Posted on 5/2/17 at 4:21 pm to kingbob
quote:
blue bloods of College Football. T
umm no! Any success they have had in football was tied to scandalous behavior on the part of the athletic department. Their "national
Following" consists of the same kind of sidewalk fans that Bama and Ohio State have.
Posted on 5/2/17 at 4:23 pm to finestfirst79
Here's the counter to that:
An "a la carte" model will cause over 80% of the channel lineup to go out of business due to who owns what channels.
An "a la carte" model will cause over 80% of the channel lineup to go out of business due to who owns what channels.
Posted on 5/2/17 at 4:25 pm to Cheese Grits
quote:
I will agree to disagree with you on this one. Most of the moves in 2010 were rooted in the moves from the 1990's.

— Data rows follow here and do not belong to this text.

Category: Bile acid:sodium symporter (BASS) (TC 2.A.28)
Organism: Homo sapiens
Source: UniProt family, family

Members (7):
- SLC10A1, SLC10A2, SLC10A3, SLC10A4, SLC10A5, SLC10A6, SLC10A7
Regulon: DgoR regulon
Species: Escherichia coli K-12 MG1655
Database: RegulonDB 14.5
Description: DgoR belongs to the FadR subfamily within the GntR family of transcriptional regulators, and its DNA-binding operator sequence is [5'-TTGTA(G/C)TACA(A/T)-3'] . The signature of GntR family regulators that also bind inverted repeats is [5'-(N)yGT(N)xAC(N)y-3'] . As with the the other members of the family, the oligomeric form of DgoR is a dimer . There are three IRs (inverted repeats) in the regulation regions of the dgo genes. DgoR binds the IR1 and IR2 sites in the cis-acting element for repressing the dgoRKADT operon, and IR1 is essential for DgoR activity. The D7, L34, T40, R42, R46, and S51 amino acid residues are important for DgoR to bind its cis-acting element. On the other hand, the IR3 site is not critical for the interaction of DgoR with its cis-acting element . The DgoR binding sites overlap with the promoter, repressing the transcription of the dgoRKADT operon by occluding the binding of RNA polymerase . Based on a bioinformatics study, DgoR exists together with its binding sites in 13 genomes of different bacterial species, with the majority of members belonging to the family Enterobacteriaceae . Production of the enzymes involved in D-galactonate degradation are induced by growth on galactonate .
Encoded by: dgoR
Also called: DgoR; YidW
Active forms: DNA-binding transcriptional repressor DgoR
Inactive forms: DgoR-D-galactonate
Effectors that inactivate it: D-galactonate
Regulator type: transcription factor
Targets: 5 genes (0 activated, 5 repressed, 0 both)
Site symmetry: inverted-repeat
Sequences: binding site in capitals, flanks in lower case

Regulated transcription units and genes:
- dgoRKADT (promoter dgoRp, sigma70): dgoR, DNA-binding transcriptional regulator DgoR; dgoK, 2-dehydro-3-deoxygalactonokinase; dgoA, 2-dehydro-3-deoxy-6-phosphogalactonate aldolase; dgoD, D-galactonate dehydrataseL-galactonate dehydratase; dgoT, D-galactonate:H+ symporter
    repressor, site gtgatctaaaTTGTAGTACAAcaatataagt at -110.0 from the transcription start; confirmed evidence (automated inference based on similarity to consensus sequences; binding of purified proteins; site mutation; automated inference based on sequence pattern discovery; gene expression analysis). PMID 29728462, 30455279, 33068046, 33224125
    repressor, site caatataagtTTGTACTACATTacacgcacgg at -88.5 from the transcription start; confirmed evidence (automated inference based on similarity to consensus sequences; binding of purified proteins; site mutation; automated inference based on sequence pattern discovery; gene expression analysis). PMID 29728462, 30455279, 33068046, 33224125
One subsystem of iCN718, a genome-scale metabolic model of Acinetobacter baumannii AYE: 1 reaction.

1. Mannitol transport via PEP:Pyr PTS
   D-Mannitol [extracellular space] + Phosphoenolpyruvate [cytosol] → D-Mannitol 1-phosphate [cytosol] + Pyruvate [cytosol]

Subsystem: MNT transport
Type: protein family
Organism: Homo sapiens

Targets:
1. [this protein family] up-regulates MEF2C (indirect). PMID 11062529
2. [this protein family] up-regulates the activity of BAD by dephosphorylation. PMID 10195903
3. [this protein family] up-regulates the activity of DNM1L by dephosphorylation. PMID 18838687
4. [this protein family] up-regulates JUN by dephosphorylation at Ser243. PMID 17215518
5. [this protein family] up-regulates MAPT by dephosphorylation at Ser516, Ser579, Thr529, Ser721, Thr522. PMID 20308788
6. [this protein family] up-regulates NFATC2 by dephosphorylation. PMID 18676376
7. [this protein family] destabilizes FLNA by dephosphorylation. PMID 16442073
8. [this protein family] acts, with unknown effect, on DNM2 by dephosphorylation. PMID 20496096
9. [this protein family] acts, with unknown effect, on PPP1R1A by dephosphorylation. PMID 11278334
10. [this protein family] up-regulates NFATC1 by relocalization. PMID 11062529
11. [this protein family] increases the expression of IL6 by transcriptional regulation (indirect). PMID 18177723

Regulator: PP2B
Identifier: SIGNOR-PF18
Members: PPP3CB, PPP3CC, PPP3CA
Organism: Mus musculus
Source: UbiBrowser, known E3 ligase substrates

Substrates (13):
- Dctn6 (dynactin 6): PMID 31430374
- Egr2 (early growth response 2): PMID 22199232
- Klf5 (Kruppel-like transcription factor 5): PMID 33164644
- Nr0b2 (nuclear receptor subfamily 0, group B, member 2): PMID 29925997
- Polr2a (polymerase (RNA) II (DNA directed) polypeptide A): PMID 22199232
- Pou5f1 (POU domain, class 5, transcription factor 1): PMID 22199232
- Pten (phosphatase and tensin homolog): PMID 29685889
- Runx2 (runt related transcription factor 2): PMID 31160553
- Septin4 (septin 4): PMID 31924572
- Slc11a2 (solute carrier family 11 (proton-coupled divalent metal ion transporters), member 2): PMID 22199232
- Smad2 (SMAD family member 2): PMID 31399586
- Sox2 (SRY (sex determining region Y)-box 2): PMID 25042802
- Wwp2 (WW domain containing E3 ubiquitin protein ligase 2): PMID 22199232

E3 family: HECT
E3 ubiquitin ligase: Wwp2 (WW domain containing E3 ubiquitin protein ligase 2)
MNXR161550: Phospholipid: diacylglycerol acyltransferase (18:2(9Z,12Z)/20:5(5Z,8Z,11Z,14Z,17Z)/18:2(9Z,12Z))

Reaction: 1,2-Diacyl-sn-glycerol(18:2(9Z,12Z)/20:5(5Z,8Z,11Z,14Z,17Z)) (MNXM1091559) + Phosphatidylcholine(16:1(9Z)/18:2(9Z,12Z)) (MNXM1093737) = 1-16:1(9Z)-2-lysophosphatidylcholine (MNXM1091650) + Triacylglycerol (18:2(9Z,12Z)/20:5(5Z,8Z,11Z,14Z,17Z)/18:2(9Z,12Z)) (MNXM1094223)
Not balanced or not checked.
Compounds:
- 1,2-Diacyl-sn-glycerol(18:2(9Z,12Z)/20:5(5Z,8Z,11Z,14Z,17Z)) (MNXM1091559; biggM:12dgr182n6205n3)
- Phosphatidylcholine(16:1(9Z)/18:2(9Z,12Z)) (MNXM1093737; biggM:pc1619Z182n6)
- 1-16:1(9Z)-2-lysophosphatidylcholine (MNXM1091650; biggM:1agpc161)
- Triacylglycerol (18:2(9Z,12Z)/20:5(5Z,8Z,11Z,14Z,17Z)/18:2(9Z,12Z)) (MNXM1094223; biggM:tag182n6205n3182n6)

The same reaction in each source database:
- BiGG PLDAGAT_LNA_EPA_LNA_PC_3_c (Phospholipid: diacylglycerol acyltransferase (18:2(9Z,12Z)/20:5(5Z,8Z,11Z,14Z,17Z)/18:2(9Z,12Z))): 1-16:1(9Z)-2-lysophosphatidylcholine + Triacylglycerol (18:2(9Z,12Z)/20:5(5Z,8Z,11Z,14Z,17Z)/18:2(9Z,12Z)) = Phosphatidylcholine(16:1(9Z)/18:2(9Z,12Z)) + 1,2-Diacyl-sn-glycerol(18:2(9Z,12Z)/20:5(5Z,8Z,11Z,14Z,17Z))
Organism: Homo sapiens

Regulation collected from pathway and interaction resources:
1. ATR (Serine/threonine-protein kinase ATR) acts on [this gene product] [SPIKE; PMID 17478428]
2. AR (Androgen receptor) regulates transcription of [this gene product] [HTRIdb; PMID 20610535]
3. HIF1A (Hypoxia-inducible factor 1-alpha) regulates transcription of [this gene product] [HTRIdb; PMID 19828020]
4. hsa-miR-21 targets the mRNA of [this gene product] [miR2Disease, miRTarBase; PMID 19253296]
5. Binding partners, no direction known: CCDC85B [HPRD, SPIKE; PMID 16189514]; DPPA2 [HPRD, SPIKE; PMID 16189514]; EFHC2 [HINT, HuRI, IntAct; PMID 25910212, 25416956, 29892012, 31515488, 32296183]; EHMT2 [HINT, HPRD, HuRI, IntAct, SPIKE; PMID 25910212, 26028330, 16189514, 32296183]; [this gene product] [HINT, HPRD; PMID 11956192, 20955792]; RAB3IP [HINT, IntAct; PMID 25910212, 25416956, 29892012]; RHOXF2 [HPRD, InnateDB, SPIKE; PMID 16189514]; TECPR1 [SPIKE; PMID 20562859]

Intercellular roles and location: ecm, ecm regulator, extracellular, intracellular, secreted

Target: PLOD3
Identifier: O60568
Protein name: Multifunctional procollagen lysine hydroxylase and glycosyltransferase LH3
RNF208 (ring finger protein 208)
Signalling relations curated in SPIKE. Organism: Homo sapiens.

- Interacts with: DAZAP2 (Y2H) [PMID 16189514]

Oh for sure its iterative, I am just saying its not like the conferences currently work together. I think one day they might have to though.
quote:
The real crash of the sports bubble will be self inflicted along the lines of the Roman Empire. They have priced the next generation out and they will vote with their wallets on other entertainment options.
That is a huge part of the problem sure. The other side of that coin is college sports are currently being subsidized by millions of non-sports watching grannies who pay the cable bills full of ESPN and SEC Network fees because they don't know any better. When that generation dies and generations used to Netflix take over it will be a sea change. Amazon and Netflix and Hulu have avoided bidding for sports rights for a reason- they know they are overpriced! So they will wait until after the bubble burst and then pick up the pieces.
In a way it is a feedback loop. Granny stops paying for ESPN because she dies, so a smaller consumer base (aka actual sports fans) have to cover the costs for these networks. Fees for sports tiers and sports streaming services will go up, which will turn some people away completely from the sport. Less people will mean the costs for access go even higher. Higher costs means less people, etc.
I can see it escalating to a point where the average sports fan is paying $100+ a month JUST for access to the games on the conference they care about (and not every game), at which point the hardcore fans will start to look at other entertainment options.
The only question is if head injuries and lawsuits can kill this golden goose before granny dying does.
Posted on 5/2/17 at 4:33 pm to CGSC Lobotomy
quote:
Here's the counter to that:
An "a la carte" model will cause over 80% of the channel lineup to go out of business due to who owns what channels.
Yeah, I think you're correct. I'm just sitting in my cocoon here worrying about sports coverage. "Lifetime, Television for Women"? Gone. (And all married males rejoice. )
I sure don't have any inside info, but it seems like Sen. McCain and others are going to make a la carte happen, whether it's a good idea or not.